# EXERCISE BRIEF
Find the line in the entries below that contains "- (S)-Dihydroorotate [cytosol]". Repeat it exactly, and every line after it through the line that contains "Etravarine Monohydroxylated (M1, M2, M3) [extracellular".

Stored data
+-------+

One subsystem of Lactobacillus ruminis ATCC 25644 (Tjmoutinho/Lactobacillus), a genome-scale metabolic model of Ligilactobacillus ruminis ATCC 25644: 4 reactions and 4 genes.
The model file names no subsystems; reactions are grouped by the subsystem or pathway that their identifiers have in BiGG, VMH, KEGG or MetaCyc.

1. Sedoheptulose 1,7-bisphosphate D-glyceraldehyde-3-phosphate-lyase, EC 4.1.2.-, 4.1.2.13
   Sedoheptulose 1,7-bisphosphate <-> Glycerone-phosphate + D-Erythrose4-phosphate  (cytosol)
   Genes: 525362_._3_._peg_._399

2. D-Fructose 6-phosphate:D-glyceraldehyde-3-phosphate glycolaldehyde transferase, EC 2.2.1.1
   D-fructose-6-phosphate + Glyceraldehyde3-phosphate <-> D-Xylulose5-phosphate + D-Erythrose4-phosphate  (cytosol)
   Genes: 525362_._3_._peg_._1900

3. Sedoheptulose 1,7-bisphosphate 1-phosphohydrolase, EC 3.1.3.11, 3.1.3.37
   H2O + Sedoheptulose 1,7-bisphosphate -> Phosphate + Sedoheptulose7-phosphate  (cytosol)
   Genes: 525362_._3_._peg_._1751

4. D-fructose-6-phosphate D-erythrose-4-phosphate-lyase (adding phosphate; acetyl-phosphate-forming), EC 4.1.2.22
   Phosphate + D-fructose-6-phosphate -> H2O + Acetylphosphate + D-Erythrose4-phosphate  (cytosol)
   Genes: 525362_._3_._peg_._218

Genes: 525362_._3_._peg_._399, 525362_._3_._peg_._1751, 525362_._3_._peg_._218, 525362_._3_._peg_._1900

Subsystem: Carbon fixation in photosynthetic organisms
Pyrimidine Biosynthesis in Homo sapiens
Subsystem of mcadre_results (LewisLabUCSD/iCHO3K), a genome-scale metabolic model of Homo sapiens. It holds 8 reactions and 6 genes.

- 2 ATP + L-Glutamine + H2O + Bicarbonate → 2 ADP + Carbamoyl phosphate + L-Glutamate + 2 H+ + Phosphate in the cytosol. carbamoyl-phosphate synthase (glutamine-hydrolysing) (EC 6.3.5.5), encoded by CAD.
- L-Aspartate + Carbamoyl phosphate ⇌ N-Carbamoyl-L-aspartate + H+ + Phosphate in the cytosol. aspartate carbamoyltransferase (reversible), encoded by CAD.
- (S)-Dihydroorotate + H2O ⇌ N-Carbamoyl-L-aspartate + H+ in the cytosol. dihydroorotase (EC 3.5.2.3), encoded by CAD.
- ATP + L-Glutamine + H2O + UTP → ADP + CTP + L-Glutamate + 2 H+ + Phosphate in the cytosol. CTP synthase (glutamine) (EC 6.3.4.2), encoded by (CTPS2) or (CTPS2).
- (S)-Dihydroorotate [cytosol] + Ubiquinone-10 [mitochondrion] → Orotate [cytosol] + Ubiquinol-10 [mitochondrion]. dihydoorotic acid dehydrogenase (quinone10), encoded by DHODH.
- Orotidine 5'-phosphate + Diphosphate ⇌ Orotate + 5-Phospho-alpha-D-ribose 1-diphosphate in the cytosol. orotate phosphoribosyltransferase (EC 2.4.2.10), encoded by UMPS.
- H+ + Orotidine 5'-phosphate → CO2 + UMP in the cytosol. orotidine-5'-phosphate decarboxylase (EC 4.1.1.23), encoded by UMPS.
- ATP + Uridine → ADP + H+ + UMP in the cytosol. uridine kinase (ATP:Uridine) (EC 2.7.1.213, 2.7.1.48), encoded by (UCK2) or (UCK1).

Genes: CAD, CTPS2, DHODH, UMPS, UCK2, UCK1
817. Glucuronate transport in via proton symport Etravarine Monohydroxylated Glucuronide (M7), periplasmatic
   proton [periplasm] + Etravarine Monohydroxylated Glucuronide (M7) [periplasm] → proton [cytosol] + Etravarine Monohydroxylated Glucuronide (M7) [cytosol]

818. beta-glucuronidase reaction product export Etravarine Monohydroxylated (M1  M2  M3), periplasmatic
   Etravarine Monohydroxylated (M1, M2, M3) [cytosol] → Etravarine Monohydroxylated (M1, M2, M3) [periplasm]

819. Etravarine Monohydroxylated (M1, M2, M3) diffusion extracellular to periplasm
   Etravarine Monohydroxylated (M1, M2, M3) [extracellular space] ⇌ Etravarine Monohydroxylated (M1, M2, M3) [periplasm]

820. Phenobarbital O-Glucuronide diffusion extracellular to periplasm
   Phenobarbital O-Glucuronide [extracellular space] ⇌ Phenobarbital O-Glucuronide [periplasm]

821. Glucuronate transport in via proton symport Phenobarbital O-Glucuronide, periplasmatic
   proton [periplasm] + Phenobarbital O-Glucuronide [periplasm] → proton [cytosol] + Phenobarbital O-Glucuronide [cytosol]

822. beta-glucuronidase reaction product export P-Hydroxyphenobarbital, periplasmatic
   P-Hydroxyphenobarbital [cytosol] → P-Hydroxyphenobarbital [periplasm]

823. P-Hydroxyphenobarbital diffusion extracellular to periplasm
   P-Hydroxyphenobarbital [extracellular space] ⇌ P-Hydroxyphenobarbital [periplasm]

824. Oxalate secretion by diffusion, periplasmatic
   oxalate(2-) [cytosol] → oxalate(2-) [periplasm]

825. oxalate(2-) diffusion extracellular to periplasm
   oxalate(2-) [extracellular space] ⇌ oxalate(2-) [periplasm]

826. phenylacetate diffusion extracellular to periplasm
   phenylacetate [extracellular space] ⇌ phenylacetate [periplasm]

827. phenylacetate transport in via proton symporter, periplasmatic
   proton [periplasm] + phenylacetate [periplasm] ⇌ proton [cytosol] + phenylacetate [cytosol]

828. Lead diffusion extracellular to periplasm
   Lead [extracellular space] ⇌ Lead [periplasm]

829. Lead (Pb+2) ABC transporter, periplasmatic
   ATP [cytosol] + Water [cytosol] + Lead [cytosol] → ADP [cytosol] + proton [cytosol] + Lead [periplasm] + hydrogenphosphate [cytosol]

830. Protoheme diffusion extracellular to periplasm
   Protoheme [extracellular space] ⇌ Protoheme [periplasm]

831. Heme transport via ABC system, periplasmatic
   ATP [cytosol] + Water [cytosol] + Protoheme [periplasm] → ADP [cytosol] + proton [cytosol] + Protoheme [cytosol] + hydrogenphosphate [cytosol]

832. L-phenylalanine diffusion extracellular to periplasm
   L-phenylalanine [extracellular space] ⇌ L-phenylalanine [periplasm]

833. L-phenylalanine reversible transport via proton symport, periplasmatic
   proton [periplasm] + L-phenylalanine [periplasm] ⇌ proton [cytosol] + L-phenylalanine [cytosol]

834. 3-(3-Hydroxyphenyl)Propionate Glucuronide diffusion extracellular to periplasm
   3-(3-Hydroxyphenyl)Propionate Glucuronide [extracellular space] ⇌ 3-(3-Hydroxyphenyl)Propionate Glucuronide [periplasm]

835. Glucuronate transport in via proton symport 3-(3-Hydroxyphenyl)Propionate Glucuronide, periplasmatic
   proton [periplasm] + 3-(3-Hydroxyphenyl)Propionate Glucuronide [periplasm] → proton [cytosol] + 3-(3-Hydroxyphenyl)Propionate Glucuronide [cytosol]

836. beta-glucuronidase reaction product export 3-(3-hydroxyphenyl)propionate, periplasmatic
   p-hydroxyphenylpropionic acid [cytosol] → p-hydroxyphenylpropionic acid [periplasm]

837. p-hydroxyphenylpropionic acid diffusion extracellular to periplasm
   p-hydroxyphenylpropionic acid [extracellular space] ⇌ p-hydroxyphenylpropionic acid [periplasm]

838. Phenacetin Glucuronide diffusion extracellular to periplasm
   Phenacetin Glucuronide [extracellular space] ⇌ Phenacetin Glucuronide [periplasm]

839. Glucuronate transport in via proton symport Phenacetin Glucuronide, periplasmatic
   proton [periplasm] + Phenacetin Glucuronide [periplasm] → proton [cytosol] + Phenacetin Glucuronide [cytosol]
  Hydroxypyruvate <=> D-Glycerate. D-Glycerate + NADP+ <=> Hydroxypyruvate + NADPH + H+ (R01392, EC 1.1.1.79, 1.1.1.81). Catalysed by glyoxylate/hydroxypyruvate/2-ketogluconate reductase: ghrB; glyoxylate/hydroxypyruvate reductase: ghrA_1, ghrA_2.
  Uridine <=> alpha-D-Ribose 1-phosphate. Uridine + Orthophosphate <=> Uracil + alpha-D-Ribose 1-phosphate (R01876, EC 2.4.2.2, 2.4.2.3). Catalysed by uridine phosphorylase: udp (electrica_04862); purine/pyrimidine-nucleoside phosphorylase: electrica_03996.
  D-Xylulose <=> D-Xylulose 5-phosphate. ATP + D-Xylulose <=> ADP + D-Xylulose 5-phosphate (R01639, EC 2.7.1.17). Catalysed by xylulokinase: xylB_1 (electrica_00177), xylB_2 (electrica_01615).
  Coproporphyrin III <=> Fe-coproporphyrin III. Fe-coproporphyrin III + 2 H+ <=> Coproporphyrin III + Fe2+ (R11329, EC 4.99.1.9). Catalysed by protoporphyrin/coproporphyrin ferrochelatase: hemH.
  L-Leucine <=> 4-Methyl-2-oxopentanoate. L-Leucine + 2-Oxoglutarate <=> 4-Methyl-2-oxopentanoate + L-Glutamate (R01090, EC 2.6.1.42). Catalysed by branched-chain amino acid aminotransferase: ilvE.
  D-Fructose 6-phosphate <=> D-Mannose 6-phosphate. D-Mannose 6-phosphate <=> D-Fructose 6-phosphate (R00772, EC 5.3.1.8). Catalysed by mannose-6-phosphate isomerase: manA (electrica_02306).
  Oxaloacetate <=> L-Aspartate. L-Aspartate + 2-Oxoglutarate <=> Oxaloacetate + L-Glutamate (R00355, EC 2.6.1.1). Catalysed by aspartate aminotransferase: electrica_01738; aspartate aminotransferase: aspC.
  Pyruvate <=> L-Alanine. L-Alanine + 2-Oxoglutarate <=> Pyruvate + L-Glutamate (R00258, EC 2.6.1.2). Catalysed by alanine-synthesizing transaminase: alaA (electrica_01467).
  N-Acetyl-L-citrulline <=> L-Citrulline. N-Acetyl-L-citrulline + H2O <=> Acetate + L-Citrulline (R09107, EC 3.5.1.16). Catalysed by acetylornithine deacetylase: argE_1, argE_4.
  Anthraniloyl-CoA <=> 2-Methylquinolin-4-ol. Anthraniloyl-CoA + 2 Malonyl-CoA <=> 2-Methylquinolin-4-ol + 3 CO2 + 3 CoA (R12049, EC 2.3.1.-). Catalysed by acyl carrier protein: acpP (electrica_03160).
  Indoleglycerol phosphate <=> Indole. Indoleglycerol phosphate <=> Indole + D-Glyceraldehyde 3-phosphate (R02340, EC 4.2.1.20). Catalysed by tryptophan synthase alpha chain: trpA; tryptophan synthase beta chain: trpB.
  Nitrogen <=> Ammonia. 16 ATP + Nitrogen + 8 Reduced ferredoxin + 8 H+ + 16 H2O <=> 16 Orthophosphate + 16 ADP + 8 Oxidized ferredoxin + 2 Ammonia + Hydrogen (R05185, EC 1.18.6.1). Catalysed by nitrogenase molybdenum-iron protein alpha chain: nifD_1 (electrica_03293); nitrogenase iron protein NifH: nifH (electrica_03292); nitrogenase molybdenum-iron protein beta chain: nifK_1 (electrica_03294).
# 2-Oxocarboxylic acid metabolism - Cariama cristata (Red-legged seriema)
KEGG pathway ccri01210
Organism: Cariama cristata (Red-legged seriema) (Eukaryotes > Animals > Birds > Cariamiformes)
Class: Pathway map

## Citrate cycle, first carbon oxidation, oxaloacetate => 2-oxoglutarate (module M00010, partly present)
Step 1: Oxaloacetate + Acetyl-CoA => Citrate. Reaction R00351. No gene of this genome is placed on this step.
Step 2: Citrate => Isocitrate. Citrate <=> cis-Aconitate + H2O (R01325, EC 4.2.1.3). Catalysed by aconitate hydratase: 104154564, ACO1 (104161709). Then: Isocitrate <=> cis-Aconitate + H2O (R01900, EC 4.2.1.3). Catalysed by aconitate hydratase: 104154564, ACO1. Alternatively: Citrate <=> Isocitrate (R01324, EC 4.2.1.3). Catalysed by aconitate hydratase: 104154564, ACO1.
Step 3: Isocitrate => 2-Oxoglutarate. Isocitrate + NADP+ <=> Oxalosuccinate + NADPH + H+ (R01899, EC 1.1.1.42). Catalysed by isocitrate dehydrogenase: IDH1 (104155045). Then: Oxalosuccinate <=> 2-Oxoglutarate + CO2 (R00268, EC 1.1.1.42). Catalysed by isocitrate dehydrogenase: IDH1. Alternatively: Isocitrate + NADP+ <=> 2-Oxoglutarate + CO2 + NADPH + H+ (R00267, EC 1.1.1.42). Catalysed by isocitrate dehydrogenase: IDH1. Alternatively: Isocitrate + NAD+ <=> 2-Oxoglutarate + CO2 + NADH + H+ (R00709, EC 1.1.1.41). Catalysed by isocitrate dehydrogenase (NAD+): IDH3B (104156096), IDH3A (104163735).

## Further reactions
- 3-Methyl-2-oxobutanoic acid <=> L-Valine. L-Valine + 2-Oxoglutarate <=> 3-Methyl-2-oxobutanoic acid + L-Glutamate (R01214, EC 2.6.1.42). Catalysed by branched-chain amino acid aminotransferase: BCAT1 (104165257).
- (S)-3-Methyl-2-oxopentanoic acid <=> L-Isoleucine. L-Isoleucine + 2-Oxoglutarate <=> (S)-3-Methyl-2-oxopentanoic acid + L-Glutamate (R02199, EC 2.6.1.42). Catalysed by branched-chain amino acid aminotransferase: BCAT1.
- N-Acetylornithine => L-Ornithine. N-Acetylornithine + H2O <=> Acetate + L-Ornithine (R00669, EC 3.5.1.14). Catalysed by aminoacylase: ACY1 (104159570).
- 2-Oxoglutarate <=> L-Glutamate. L-Alanine + 2-Oxoglutarate <=> Pyruvate + L-Glutamate (R00258, EC 2.6.1.2). Catalysed by alanine transaminase: 104155570.
- Links 2-Oxoglutarate + L-Phenylalanine and L-Glutamate + Phenylpyruvate. L-Phenylalanine + 2-Oxoglutarate <=> Phenylpyruvate + L-Glutamate (R00694, EC 2.6.1.1). Catalysed by aspartate aminotransferase, cytoplasmic: GOT1 (104167961); aspartate aminotransferase, mitochondrial: GOT2 (104155560).
- Links 2-Oxoglutarate + L-Tyrosine and L-Glutamate + 3-(4-Hydroxyphenyl)pyruvate. L-Tyrosine + 2-Oxoglutarate <=> 3-(4-Hydroxyphenyl)pyruvate + L-Glutamate (R00734, EC 2.6.1.1). Catalysed by aspartate aminotransferase, cytoplasmic: GOT1; aspartate aminotransferase, mitochondrial: GOT2.
- 2-Oxoglutarate => Succinyl-CoA. 2-Oxoglutarate + CoA + NAD+ <=> Succinyl-CoA + CO2 + NADH + H+ (R08549, EC 1.2.1.105). Catalysed by 2-oxoglutarate dehydrogenase E1 component: 104157385; dihydrolipoyl dehydrogenase: DLD (104155945); 2-oxoglutarate dehydrogenase E2 component (dihydrolipoamide succinyltransferase): DLST (104167381).
- 2-Oxoadipate => Glutaryl-CoA. 2-Oxoadipate + CoA + NAD+ <=> Glutaryl-CoA + CO2 + NADH + H+ (R01933, EC 1.2.1.-). Catalysed by dihydrolipoyl dehydrogenase: DLD; 2-oxoglutarate dehydrogenase E2 component (dihydrolipoamide succinyltransferase): DLST; 2-oxoadipate dehydrogenase E1 component: DHTKD1 (104167150).
- 2-Oxoadipate <=> L-2-Aminoadipate. L-2-Aminoadipate + 2-Oxoglutarate <=> 2-Oxoadipate + L-Glutamate (R01939, EC 2.6.1.39). Catalysed by kynurenine/2-aminoadipate aminotransferase: AADAT (104166750).
- Pyruvate => Acetyl-CoA. Pyruvate + CoA + NAD+ <=> Acetyl-CoA + CO2 + NADH + H+ (R00209, EC 1.2.1.104). Catalysed by pyruvate dehydrogenase E1 component subunit alpha: PDHA1 (104155867); pyruvate dehydrogenase E1 component subunit beta: PDHB (104164944); dihydrolipoyl dehydrogenase: DLD; pyruvate dehydrogenase E2 component (dihydrolipoyllysine-residue acetyltransferase): DLAT (104166772).
- 3-Methyl-2-oxobutanoic acid => 2-Methylpropanoyl-CoA. 3-Methyl-2-oxobutanoic acid + CoA + NAD+ <=> 2-Methylpropanoyl-CoA + CO2 + NADH + H+ (R01210, EC 1.2.1.25). Catalysed by 2-oxoisovalerate dehydrogenase E1 component subunit beta: BCKDHB (104165765); dihydrolipoyl dehydrogenase: DLD; 2-oxoisovalerate dehydrogenase E2 component (dihydrolipoyl transacylase): DBT (104168665).
- 2-Oxobutanoate <=> (S)-2-Aminobutanoate. (S)-2-Aminobutanoate + 2-Oxoglutarate <=> 2-Oxobutanoate + L-Glutamate (R10991, EC 2.6.1.42). Catalysed by branched-chain amino acid aminotransferase: BCAT1.
- 2-Oxobutanoate <=> (S)-2-Aminobutanoate. L-Alanine + 2-Oxobutanoate <=> Pyruvate + (S)-2-Aminobutanoate (R10992, EC 2.6.1.44). Catalysed by alanine-glyoxylate transaminase / (R)-3-amino-2-methylpropionate-pyruvate transaminase: AGXT2 (104163118).
- (S)-3-Methyl-2-oxopentanoic acid => (S)-2-Methylbutanoyl-CoA. (S)-3-Methyl-2-oxopentanoic acid + CoA + NAD+ <=> (S)-2-Methylbutanoyl-CoA + CO2 + NADH + H+ (R03171, EC 1.2.1.25). Catalysed by 2-oxoisovalerate dehydrogenase E1 component subunit beta: BCKDHB; dihydrolipoyl dehydrogenase: DLD; 2-oxoisovalerate dehydrogenase E2 component (dihydrolipoyl transacylase): DBT.
- Oxaloacetate <=> L-Aspartate. L-Aspartate + 2-Oxoglutarate <=> Oxaloacetate + L-Glutamate (R00355, EC 2.6.1.1). Catalysed by aspartate aminotransferase, cytoplasmic: GOT1; aspartate aminotransferase, mitochondrial: GOT2.
- 4-Methyl-2-oxopentanoate <=> L-Leucine. L-Leucine + 2-Oxoglutarate <=> 4-Methyl-2-oxopentanoate + L-Glutamate (R01090, EC 2.6.1.42). Catalysed by branched-chain amino acid aminotransferase: BCAT1.
- 4-Methyl-2-oxopentanoate => 3-Methylbutanoyl-CoA. 4-Methyl-2-oxopentanoate + CoA + NAD+ <=> 3-Methylbutanoyl-CoA + CO2 + NADH + H+ (R01651, EC 1.2.1.25). Catalysed by 2-oxoisovalerate dehydrogenase E1 component subunit beta: BCKDHB; dihydrolipoyl dehydrogenase: DLD; 2-oxoisovalerate dehydrogenase E2 component (dihydrolipoyl transacylase): DBT.
- L-Alanine <=> Pyruvate. L-Alanine + Glyoxylate <=> Pyruvate + Glycine (R00369, EC 2.6.1.44). Catalysed by alanine-glyoxylate transaminase / (R)-3-amino-2-methylpropionate-pyruvate transaminase: AGXT2; alanine-glyoxylate transaminase / serine-glyoxylate transaminase / serine-pyruvate transaminase: AGXT (104164664).
- Links 2-Oxo-5-methylthiopentanoic acid and Homomethionine. 2-Oxo-5-methylthiopentanoic acid + L-Amino acid <=> Homomethionine + 2-Oxo acid (R08622, EC 2.6.1.-). Catalysed by branched-chain amino acid aminotransferase: BCAT1.
- Links 2-Oxo-6-methylthiohexanoic acid and Dihomomethionine. 2-Oxo-6-methylthiohexanoic acid + L-Amino acid <=> Dihomomethionine + 2-Oxo acid (R08626, EC 2.6.1.-). Catalysed by branched-chain amino acid aminotransferase: BCAT1.

## Modules complete in this genome
- Citrate cycle, second carbon oxidation, 2-oxoglutarate => oxaloacetate (M00011)
- Pyruvate oxidation, pyruvate => acetyl-CoA (M00307)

+-------+

# EXERCISE OUTPUT
- (S)-Dihydroorotate [cytosol] + Ubiquinone-10 [mitochondrion] → Orotate [cytosol] + Ubiquinol-10 [mitochondrion]. dihydoorotic acid dehydrogenase (quinone10), encoded by DHODH.
- Orotidine 5'-phosphate + Diphosphate ⇌ Orotate + 5-Phospho-alpha-D-ribose 1-diphosphate in the cytosol. orotate phosphoribosyltransferase (EC 2.4.2.10), encoded by UMPS.
- H+ + Orotidine 5'-phosphate → CO2 + UMP in the cytosol. orotidine-5'-phosphate decarboxylase (EC 4.1.1.23), encoded by UMPS.
- ATP + Uridine → ADP + H+ + UMP in the cytosol. uridine kinase (ATP:Uridine) (EC 2.7.1.213, 2.7.1.48), encoded by (UCK2) or (UCK1).

Genes: CAD, CTPS2, DHODH, UMPS, UCK2, UCK1
817. Glucuronate transport in via proton symport Etravarine Monohydroxylated Glucuronide (M7), periplasmatic
   proton [periplasm] + Etravarine Monohydroxylated Glucuronide (M7) [periplasm] → proton [cytosol] + Etravarine Monohydroxylated Glucuronide (M7) [cytosol]

818. beta-glucuronidase reaction product export Etravarine Monohydroxylated (M1  M2  M3), periplasmatic
   Etravarine Monohydroxylated (M1, M2, M3) [cytosol] → Etravarine Monohydroxylated (M1, M2, M3) [periplasm]

819. Etravarine Monohydroxylated (M1, M2, M3) diffusion extracellular to periplasm
   Etravarine Monohydroxylated (M1, M2, M3) [extracellular space] ⇌ Etravarine Monohydroxylated (M1, M2, M3) [periplasm]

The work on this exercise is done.